Dr. Jeffery Metzger, chief of emergency services at Parkland Health and Hospital System, calls the challenges some of these patients face heartbreaking.

“In medical school, we get taught how to take care of medical illnesses, but there’s a group of patients who come in who are here for some other reason,” he said. “If we just throw medicines at them when they keep coming in, they’re not going to get better.”

Parkland began intense case management with the high ER users.
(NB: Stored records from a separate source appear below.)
glucosinolate biosynthesis from trihomomethionine

Organism: Zea mays Oh7B
Source: MaizeGDB_E2P2_Oh7B E2P2 pathway table (computationally predicted pathway/genome database)

Reaction steps:
1. L-trihomomethionine + 2 dioxygen + 2 reduced [NADPH-hemoprotein reductase] => 3 H2O + CO2 + 2 oxidized [NADPH-hemoprotein reductase] + (E)-6-(methylthio)hexanaldoxime (EC 1.14.14; RXNQT-4310)
   no enzyme is linked to this step in the database
2. (E)-6-(methylthio)hexanaldoxime + dioxygen + a reduced [NADPH-hemoprotein reductase] => 1-aci-nitro-6-(methylsulfanyl)hexane + H2O + an oxidized [NADPH-hemoprotein reductase] (RXN-11416)
   no enzyme is linked to this step in the database
3. 1-aci-nitro-6-(methylsulfanyl)hexane + glutathione => (E)-1-(glutathion-S-yl)-N-hydroxy-ω-(methylsulfanyl)hexan-1-imine + H2O (RXN-11424; spontaneous)
4. (E)-1-(glutathion-S-yl)-N-hydroxy-ω-(methylsulfanyl)hexan-1-imine + H2O => (E)-1-(L-cysteinylglycin-S-yl)-N-hydroxy-ω-(methylsulfanyl)hexan-1-imine + L-glutamate (EC 3.4.19.16; RXN-11432)
   enzyme: glucosinolate gamma-glutamyl hydrolase, encoded by Zm00038ab054840, Zm00038ab101940, Zm00038ab210130, Zm00038ab220960
5. (E)-1-(L-cysteinylglycin-S-yl)-N-hydroxy-ω-(methylsulfanyl)hexan-1-imine + H2O => 6-(methylthio)hexyl-thiohydroximate + L-seryl-glycine (EC 4.4.1; RXN-11440)
   no enzyme is linked to this step in the database
6. UDP-α-D-glucose + 6-(methylthio)hexyl-thiohydroximate => H+ + 5-(methylthio)pentyldesulfoglucosinolate + UDP (EC 2.4.1.195; RXNQT-4325)
   no enzyme is linked to this step in the database
7. 5-(methylthio)pentyldesulfoglucosinolate + 3'-phosphoadenylyl-sulfate => adenosine 3',5'-bisphosphate + H+ + 5-(methylthio)pentyl-glucosinolate (EC 2.8.2; RXNQT-4330)
   enzyme: enzyme, encoded by Zm00038ab054590
8. 5-(methylthio)pentyl-glucosinolate + dioxygen + NADPH + H+ => 5-(methylsulfinyl)pentyl-glucosinolate + H2O + NADP+ (EC 1.14.13.237; RXNQT-4335)
   enzyme: aliphatic glucosinolate S-oxygenase, encoded by Zm00038ab000440, Zm00038ab023770, Zm00038ab305330, Zm00038ab305360
9. 5-(methylsulfinyl)pentyl-glucosinolate + dioxygen => 4-pentenylglucosinolate + methanesulfonate + H+ (EC 1.14.11; RXNQT-4344)
   no enzyme is linked to this step in the database

Genes (9): Zm00038ab054840, Zm00038ab101940, Zm00038ab210130, Zm00038ab220960, Zm00038ab054590, Zm00038ab000440, Zm00038ab023770, Zm00038ab305330, Zm00038ab305360

Identifier: PWYQT-4472
Pathway class: Glucosinolate Biosynthesis
Linked pathways: 7-(methylsulfanyl)-2-oxoheptanoate -> aliphatic glucosinolate biosynthesis, side chain elongation cycle
Evidence in the reference record: experimental
References: PMID 19483696, 20303821, 18799661

Summary (from the reference record of this pathway):
Glucosinolates are nitrogen and sulfur containing secondary metabolites found mainly in the order Capparales, which includes crop plants such as oilseed rape, and the model plant Arabidopsis of the Brassicaceae family. Glucosinolates play an important role in plant defense. They also give the typical sharp taste and odor to many members of the Brassicaceae family such as mustard. Glucosinolates are derived from amino acids including methionine, phenylalanine and tyrosine, or tryptophan and are grouped into aliphatic, aromatic, and indolic glucosinolates, respectively. Most of our knowledge on glucosinolate metabolism came from studies in Arabidopsis. Arabidopsis accumulates over 30 different glucosinolates, of which the majority are aliphatic glucosinolates derived from chain elongated methionine (range from homomethionine to hexahomomethionine) (compare aliphatic glucosinolate biosynthesis, side chain elongation cycle). The profile of these glucosinolates varies a lot among Arabidopsis ecotypes, a result of allelic variation of the genes involved in glucosinolate biosynthesis. The conversion of aldoxime to thiohydroximate in glucosinolate biosynthesis involves the incorporation of reduced sulfur. Cysteine was previously suggested to be the sulfur-donor. Recent evidence indicates, however, glutathione is more likely to be the sulfur-donating molecule [PMID 19483696].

Teams of administrators, doctors, nurses, social workers and chaplains meet regularly to track them.  

Every 90 days, Parkland re-evaluates the data to identify new high users. 

Freedom McAdoo, chaplain at Parkland Health and Hospital System, is also leading a new DFW Faith Health Collaborative. 

Baylor Scott and White Health, Methodist Health System and Children’s Health are working together on the effort, to partner church and community organizations with patients who need companions, “so they’re not alone,” McAdoo said. 

“If you are isolated and lonely, but you have someone that you remember, like nurse April, nurse Tina, or nurse John, and they’re like, ‘Hey, how are you doing?’ And you’re greeted with warmth and love, well yeah, I’m gonna come back,” she said, explaining why patients keep returning.

Michael Johnson didn’t know community clinics, like Parkland’s Bluitt-Flowers Health Center, even existed. The clinic on Overton Road is near the fast food restaurant where he works. 

After social worker Jo Black began managing his case and educating him, his ER visits fell by 70 percent. 

“We just look at what constitutes an emergency, what (the ER) is there for and what we can do here,” Black said. “A lot of times, patients just really do not know.”

Black shows tough love with patients like Johnson, holding them accountable for missed appointments and follow up visits.

“Now I know,” Johnson said. “And I’m glad I know.” 

Johnson is a success story, but he’s just one patient among many.

He’s proof that human connections matter. Widespread change depends on all of Dallas realizing that and then living it.